Beantin

James Royal-Lawson

12 Articles worth reading… (Spotted: Weeks 13-17, 2011)

For your reading pleasure this time, a collection of links (with summaries) including articles related to: web strategy, UX, search, web developement.


Web strategy & User experience

All the kings are dead. Long live the ecosystem.

Nothing is king. Everything is king! Here’s a quote taken from my Beantin Manifesto: “Until we stop arguing about which discipline lies at the top (or bottom) of the pyramid (“xxx is king”), until we start linking these skills horizontally, until we stop boxing ourselves in and closing the lid, our organisations and clients will fail to get the best out of this fantastic medium.”

Hard economic lessons for news

The internet has disrupted a number of industries. Some have take it in their stride, others have fought long and bloody battles to hold it back. News and newspapers still need to wake up and smell the coffee. What use in a newspaper? I wrote at the end of last year. I just love the rules of business models in this post by Jeff. “Tradition is not a business model”.

How to Build the Perfect Facebook Fan Page, 2011 Edition

This is quite a nice little guide to the new look Facebook pages – especially if you’re familiar to how the old ones looked and worked.

Opening the floodgates

In my February newsletter I wrote about how Flattr had all the right pieces but in the wrong order. They needed, amongst other things, so reconsider their user acquisition strategy. They’ve taken a step in the right direction and now you can receive micropayments for your content without being forced to make micropayments to others.

The fall and rise of user experience

Well considered, well observed, thought provoking, inspirational, damning – I’ll stop now and leave you to read Cennydd’s transcript of his speech at IA Summit 2011.

11 articles about An Event Apart Seattle 2011

Over in Seattle at the end of March An Event Apart took place. Luke Wroblewski published his conference notes in the form of 10 blog posts. Lots of UX, design & strategy goodness.

Search

How Google Instant’s Autocomplete Suggestions Work

If you hadn’t already realised, Google’s autocomplete suggestions are complex things. They take into account location (so specific as to what part of town you’re in), language, browsing history, trending topics, legal judgements, sensitive topics, and more.

Hoppande resultat i början av sökmotoroptimeringen

Magnus has written a whole load of posts this week, but I wanted to share this one. I’ve had a few conversations recently where I’ve brough up the affect of “freshness” (grace period) and “trending topics” (QDF – Query Deserves Freshness) on new pages – it deserves a little bit of understanding.

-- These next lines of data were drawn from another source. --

One subsystem of C_beijerinckii_13821 (DriesClose/Validation-PaRMMoSaHN), a genome-scale metabolic model of an organism or community that the file does not name: 6 reactions and 5 genes.

1. lactoyl-CoA:propanoate CoA-transferase, EC 2.8.3.1
   Propionate + Lactoyl-CoA <=> H+ + L-Lactate + Propionyl-CoA  (cytosol)
   Genes: EGBHEG_14885 or EGBHEG_15225

2. Acetyl-CoA:propanoate CoA-transferase, EC 2.8.3.1
   Acetyl-CoA + Propionate <=> Acetate + Propionyl-CoA  (cytosol)
   Genes: EGBHEG_14885 or EGBHEG_15225

3. rxn03798, EC 2.8.3.1
   Acetate + Lactoyl-CoA <=> H+ + L-Lactate + Acetyl-CoA  (cytosol)
   Genes: EGBHEG_14885 or EGBHEG_15225

4. propanal:NAD+ oxidoreductase (CoA-acylating), EC 1.2.1.87
   NAD + CoA + Propanal <=> H+ + NADH + Propionyl-CoA  (cytosol)
   Genes: EGBHEG_23635

5. Propane-1,2-diol:NAD+ 1-oxidoreductase, EC 1.1.1.21, 1.1.1.139
   NADP + 1,2-Propanediol <=> H+ + NADPH + Lactaldehyde  (cytosol)
   Genes: EGBHEG_13255 or EGBHEG_14870

6. Propane-1,2-diol:NAD+ 1-oxidoreductase, EC 1.1.1.21, 1.1.1.139
   NADP + (2S)-propane-1,2-diol <=> H+ + NADPH + L-Lactaldehyde  (cytosol)
   Genes: EGBHEG_13255 or EGBHEG_14870

Genes: EGBHEG_14885, EGBHEG_15225, EGBHEG_13255, EGBHEG_14870, EGBHEG_23635

Subsystem: 1,2-propanediol biosynthesis from lactate (engineered)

Holistic SEO for the Data driven web

Yet another good post from Jesper – search optimising has always been a balancing act – man and machine. Giving the machines the right (meta)data so that people can find it – using the search mechanisms that they prefer. As the web becomes more semantic and increasingly social, search (behaviour) follows.

Google adding other social sources to realtime, social efforts evolve

Until now it’s been pretty much only Twitter that has appeared in Google’s real-time search (and blended SERPs) but other sources are now starting to appear. So far, I’ve only seen other sources (such as Friendfeed and Facebook) via Google.com.

Intranet

The 13 hats of an internal community manager

Quite a good list from Steve Radick of what’s required from an internal community manager. The specifics will very from organisation to organisation, but generally this covers the role well.

Web developement

The Cicada Principle and Why It Matters to Web Designers

Beautiful. The geek in me wept with enjoyment at this fascinating mix of nature, web design and mathematics.

Coping with Over Four Hundred Devices: How Netflix Uses HTML5 to Deliver Amazing User Interfaces

Step into the world of web management with Netflix, where they are maintaining a cross platform presence using HTML5 (instead of native apps) and some serious split-testing methodology. A relatively small team, A more manageable code base, quicker development – and potentially a more consistent user experience.